Repeat each line of the material below exactly.

# RECORDS SUPPLIED
• • • • • • •
Paper: PMC6599655
Source: Rummagene, which extracts columns of genes from supplementary tables. Genes are given as human symbols even where the study used another organism, and not in the table's order.

Column: thnov09p4342s2.xlsx-Sheet2-Unnamed_0
Caption: Supplementary table S1  Click here for additional data file
Genes (169): MMP11 HAPLN1 PLSCR1 MFAP3L CSTA COL1A1 SDC2 COL10A1 INTS6L P3H2 CCT6A PRSS36 COL17A1 NID1 WNT7B NTNG1 ADAMTS18 CFL1 APLP1 TNN FGL1 COL1A2 TGFBI THBS2 COL16A1 NPTN NDP OMD SDC1 COL11A1 ADAMTS5 BGN HTRA1 ADAMTS6 CKAP4 GPC5 PLOD2 EFNA5 WNT16 DMP1 CSPP1 MEPE CTHRC1 CRELD2 MMP17 COL8A1 LOXL1 COL27A1 LOX TIMP2 HAPLN3 RELL2 HPSE ADAMTS14 MFAP2 COL5A2 CST3 TGFB1 TNFSF11 MMP2 ZP3 FN1 ARF4 MMP13 COL12A1 KIF4A SFPQ MMP14 COL24A1 CRISPLD1 SOST SERPINA1 CCBE1 RPS7 SPP1 COL5A1 RAN SRPX2 LINGO3 PRKDC SMC3 LRFN4 GLDN BMP7 CLTC VIM SDC3 MMP9 MATN3 EDIL3 LRRC15 LUM FGFR2 LAMB1 FNDC1 SRGN COL13A1 AMBN RSPO4 GPC6 SPN WNT10A ADAMTS2 ADAMTS9 LRFN1 TNC EMILIN2 BMP1 NPNT P4HB LTBP1 GPC2 TIMP1 LOXL2 ERBIN VWDE POSTN ACAN ANXA2 SLIT2 COL11A2 LINGO1 ADAMTS7 COL8A2 ADAM12 IBSP COL9A2 EPYC GANAB PTPRZ1 CASK PCOLCE GLG1 COL7A1 NCAM1 RSPO1 BMP4 CALR PCOLCE2 PLOD3 MMP20 WNT5B CCT2 MMP16 COL22A1 TYMS MATN1 NTN3 FBN2 DDX5 RAB8A RPN1 MATN2 SERPINE2 LAMA4 EMILIN1 ADAMTS10 MMP7 AEBP1 CSPG4 APOE P3H1 MMP1 COL2A1 SPARC ADAMTS3 WNT10B PODNL1 ACTG1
• • • • • • •
# SOLUTION BELOW
Paper: PMC6599655
Source: Rummagene, which extracts columns of genes from supplementary tables. Genes are given as human symbols even where the study used another organism, and not in the table's order.

Column: thnov09p4342s2.xlsx-Sheet2-Unnamed_0
Caption: Supplementary table S1  Click here for additional data file
Genes (169): MMP11 HAPLN1 PLSCR1 MFAP3L CSTA COL1A1 SDC2 COL10A1 INTS6L P3H2 CCT6A PRSS36 COL17A1 NID1 WNT7B NTNG1 ADAMTS18 CFL1 APLP1 TNN FGL1 COL1A2 TGFBI THBS2 COL16A1 NPTN NDP OMD SDC1 COL11A1 ADAMTS5 BGN HTRA1 ADAMTS6 CKAP4 GPC5 PLOD2 EFNA5 WNT16 DMP1 CSPP1 MEPE CTHRC1 CRELD2 MMP17 COL8A1 LOXL1 COL27A1 LOX TIMP2 HAPLN3 RELL2 HPSE ADAMTS14 MFAP2 COL5A2 CST3 TGFB1 TNFSF11 MMP2 ZP3 FN1 ARF4 MMP13 COL12A1 KIF4A SFPQ MMP14 COL24A1 CRISPLD1 SOST SERPINA1 CCBE1 RPS7 SPP1 COL5A1 RAN SRPX2 LINGO3 PRKDC SMC3 LRFN4 GLDN BMP7 CLTC VIM SDC3 MMP9 MATN3 EDIL3 LRRC15 LUM FGFR2 LAMB1 FNDC1 SRGN COL13A1 AMBN RSPO4 GPC6 SPN WNT10A ADAMTS2 ADAMTS9 LRFN1 TNC EMILIN2 BMP1 NPNT P4HB LTBP1 GPC2 TIMP1 LOXL2 ERBIN VWDE POSTN ACAN ANXA2 SLIT2 COL11A2 LINGO1 ADAMTS7 COL8A2 ADAM12 IBSP COL9A2 EPYC GANAB PTPRZ1 CASK PCOLCE GLG1 COL7A1 NCAM1 RSPO1 BMP4 CALR PCOLCE2 PLOD3 MMP20 WNT5B CCT2 MMP16 COL22A1 TYMS MATN1 NTN3 FBN2 DDX5 RAB8A RPN1 MATN2 SERPINE2 LAMA4 EMILIN1 ADAMTS10 MMP7 AEBP1 CSPG4 APOE P3H1 MMP1 COL2A1 SPARC ADAMTS3 WNT10B PODNL1 ACTG1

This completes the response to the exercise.